The homological spectrum for monoidal triangulated categories (2506.19946v1)

Abstract: The authors develop a notion of homological prime spectrum for an arbitrary monoidal triangulated category, ${\mathbf C}$. Unlike the symmetric case due to Balmer, the homological primes of ${\mathbf C}$ are not defined as the maximal Serre ideals of the small module category ${\sf mod}\text{-}{{\mathbf C}}$, or via a noncommutative ring theory inspired version of this construction. Instead, the authors work with an extended comparison map from the Serre prime spectrum $\operatorname{Spc} ({\sf mod}\text{-}{{\mathbf C}})$ to the Balmer spectrum $\operatorname{Spc}{\mathbf C}$, and select the maximal elements of each fiber to define the homological spectrum $\operatorname{Spc}^{\text{h}}{\mathbf C}$. A surjective continuous homological comparison map $\operatorname{Spc}^{\text{h}}{\mathbf C} \to \operatorname{Spc}{\mathbf C}$ is constructed and used to formulate an extended Nerves of Steel Conjecture stating that this map is a homeomorphism.
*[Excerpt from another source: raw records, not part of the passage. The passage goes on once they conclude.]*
[Further reactions]
Adenine <=> AMP. AMP + Diphosphate <=> Adenine + 5-Phospho-alpha-D-ribose 1-diphosphate (R00190, EC 2.4.2.7). Catalysed by adenine phosphoribosyltransferase: DAI18_04395.
Adenine => Hypoxanthine. Adenine + H2O <=> Hypoxanthine + Ammonia (R01244, EC 3.5.4.2). Catalysed by adenine deaminase: DAI18_16370.
Hypoxanthine => IMP. IMP + Diphosphate <=> Hypoxanthine + 5-Phospho-alpha-D-ribose 1-diphosphate (R01132, EC 2.4.2.8). Catalysed by hypoxanthine phosphoribosyltransferase: DAI18_02840.
dGTP => Deoxyguanosine. dGTP + H2O <=> Deoxyguanosine + Triphosphate (R01856, EC 3.1.5.1). Catalysed by dGTPase: DAI18_09570.
dGMP => Deoxyguanosine. dGMP + H2O <=> Deoxyguanosine + Orthophosphate (R01968, EC 3.1.3.5). Catalysed by 5'/3'-nucleotidase: DAI18_04595.
Guanine => GMP. GMP + Diphosphate <=> Guanine + 5-Phospho-alpha-D-ribose 1-diphosphate (R01229, EC 2.4.2.22, 2.4.2.8). Catalysed by hypoxanthine phosphoribosyltransferase: DAI18_02840; xanthine phosphoribosyltransferase: DAI18_04755.
dGMP <=> dGDP. ATP + dGMP <=> ADP + dGDP (R02090, EC 2.7.4.8). Catalysed by guanylate kinase: DAI18_04385.
Uracil => UMP. UMP + Diphosphate <=> Uracil + 5-Phospho-alpha-D-ribose 1-diphosphate (R00966, EC 2.4.2.9). Catalysed by uracil phosphoribosyltransferase: DAI18_09595.
UMP => Uridine. UMP + H2O <=> Uridine + Orthophosphate (R00963, EC 3.1.3.5). Catalysed by 5'/3'-nucleotidase: DAI18_04595.
CMP => Cytidine. CMP + H2O <=> Cytidine + Orthophosphate (R00511, EC 3.1.3.5). Catalysed by 5'/3'-nucleotidase: DAI18_04595.
CMP <=> CDP. ATP + CMP <=> ADP + CDP (R00512, EC 2.7.4.25). Catalysed by CMP/dCMP kinase: DAI18_10600.
dUMP => dUDP. ATP + dUMP <=> ADP + dUDP (R02098, EC 2.7.4.9). Catalysed by dTMP kinase: DAI18_03205.
dUMP => Deoxyuridine. dUMP + H2O <=> Deoxyuridine + Orthophosphate (R02102, EC 3.1.3.5). Catalysed by 5'/3'-nucleotidase: DAI18_04595.
dCMP => Deoxycytidine. dCMP + H2O <=> Deoxycytidine + Orthophosphate (R01664, EC 3.1.3.5). Catalysed by 5'/3'-nucleotidase: DAI18_04595.
dCMP <=> dCDP. ATP + dCMP <=> ADP + dCDP (R01665, EC 2.7.4.25). Catalysed by CMP/dCMP kinase: DAI18_10600.
dCTP => dUTP. dCTP + H2O <=> dUTP + Ammonia (R02325, EC 3.5.4.13). Catalysed by dCTP deaminase: DAI18_09575.
dTMP => Thymidine. dTMP + H2O <=> Thymidine + Orthophosphate (R01569, EC 3.1.3.5). Catalysed by 5'/3'-nucleotidase: DAI18_04595.
dTTP => dTMP. dTTP + H2O <=> dTMP + Diphosphate (R11323, EC 3.6.1.-). Catalysed by nucleoside triphosphate pyrophosphatase: DAI18_05940.
Adenosine <=> AMP. ATP + Adenosine <=> ADP + AMP (R00185, EC 2.7.1.20). Catalysed by adenosine kinase: DAI18_05345.
Adenosine <=> Adenine. Adenosine + Orthophosphate <=> Adenine + alpha-D-Ribose 1-phosphate (R01561, EC 2.4.2.1). Catalysed by purine-nucleoside/S-methyl-5'-thioadenosine phosphorylase / adenosine deaminase: pgeF.
Xanthine => Xanthosine 5'-phosphate. Xanthosine 5'-phosphate + Diphosphate <=> Xanthine + 5-Phospho-alpha-D-ribose 1-diphosphate (R02142, EC 2.4.2.22, 2.4.2.8). Catalysed by hypoxanthine phosphoribosyltransferase: DAI18_02840; xanthine phosphoribosyltransferase: DAI18_04755.
Xanthosine 5'-phosphate => Xanthosine. Xanthosine 5'-phosphate + H2O <=> Xanthosine + Orthophosphate (R02719, EC 3.1.3.5). Catalysed by 5'/3'-nucleotidase: DAI18_04595.
ATP => dATP. ATP + Formate <=> dATP + CO2 + H2O (R11634, EC 1.1.98.6). Catalysed by ribonucleoside-triphosphate reductase (formate): DAI18_07920.
GTP => dGTP. GTP + Formate <=> dGTP + CO2 + H2O (R11633, EC 1.1.98.6). Catalysed by ribonucleoside-triphosphate reductase (formate): DAI18_07920.
UTP => UMP. UTP + H2O <=> UMP + Diphosphate (R00662, EC 3.6.1.-). Catalysed by nucleoside triphosphate pyrophosphatase: DAI18_05940; UTP pyrophosphatase: DAI18_06030.
UTP => dUTP. UTP + Formate <=> dUTP + CO2 + H2O (R11635, EC 1.1.98.6). Catalysed by ribonucleoside-triphosphate reductase (formate): DAI18_07920.
CTP => CMP. CTP + H2O <=> CMP + Diphosphate (R00515, EC 3.6.1.-). Catalysed by nucleoside triphosphate pyrophosphatase: DAI18_05940.
CTP => dCTP. CTP + Formate <=> dCTP + CO2 + H2O (R11636, EC 1.1.98.6). Catalysed by ribonucleoside-triphosphate reductase (formate): DAI18_07920.
XTP => Xanthosine 5'-phosphate. XTP + H2O <=> Xanthosine 5'-phosphate + Diphosphate (R02720, EC 3.6.1.66). Catalysed by XTP/dITP diphosphohydrolase: rdgB (DAI18_01420).
dIDP <=> dITP. ATP + dIDP <=> ADP + dITP (R03530, EC 2.7.4.6). Catalysed by nucleoside-diphosphate kinase: DAI18_02370.
dITP => 2'-Deoxyinosine 5'-phosphate. dITP + H2O <=> 2'-Deoxyinosine 5'-phosphate + Diphosphate (R03531, EC 3.6.1.66). Catalysed by XTP/dITP diphosphohydrolase: rdgB.
2'-Deoxyinosine 5'-phosphate => Deoxyinosine. 2'-Deoxyinosine 5'-phosphate + H2O <=> Deoxyinosine + Orthophosphate (R12958, EC 3.1.3.5). Catalysed by 5'/3'-nucleotidase: DAI18_04595.
IDP <=> ITP. ATP + IDP <=> ADP + ITP (R00722, EC 2.7.4.6). Catalysed by nucleoside-diphosphate kinase: DAI18_02370.
dAMP <=> dADP. ATP + dAMP <=> ADP + dADP (R01547, EC 2.7.4.3). Catalysed by adenylate kinase: DAI18_12785.
dAMP => Deoxyadenosine. dAMP + H2O <=> Deoxyadenosine + Orthophosphate (R02088, EC 3.1.3.5). Catalysed by 5'/3'-nucleotidase: DAI18_04595.

[Modules complete in this genome]
Adenine ribonucleotide biosynthesis, IMP => ADP,ATP (M00049)
Guanine ribonucleotide biosynthesis, IMP => GDP,GTP (M00050)
Deoxyribonucleotide biosynthesis, ADP/GDP/CDP/UDP => dATP/dGTP/dCTP/dUTP (M00053)
Pyrimidine deoxyribonucleotide biosynthesis, UDP => dTTP (M00938)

The conjecture is proved to hold under stratification and uniformity conditions on ${\mathbf C}$. The proof is based on a general theorem giving an explicit description of the Balmer--Favi support of the pure-injectives associated to all Serre primes of ${\sf mod}\text{-}{{\mathbf C}}$. It is shown that the validity of the conjecture carries over from ${\mathbf C}$ to a semidirect product ${\mathbf C} \rtimes G$ with an arbitrary group $G$, and when $G$ is infinite, this provides examples of monoidal triangulated categories satisfying the conjecture and whose thick ideals are not centrally generated. Important cases in which the conjecture is verified include the stable module categories of the coordinate rings of all finite group schemes and the Benson--Witherspoon Hopf algebras.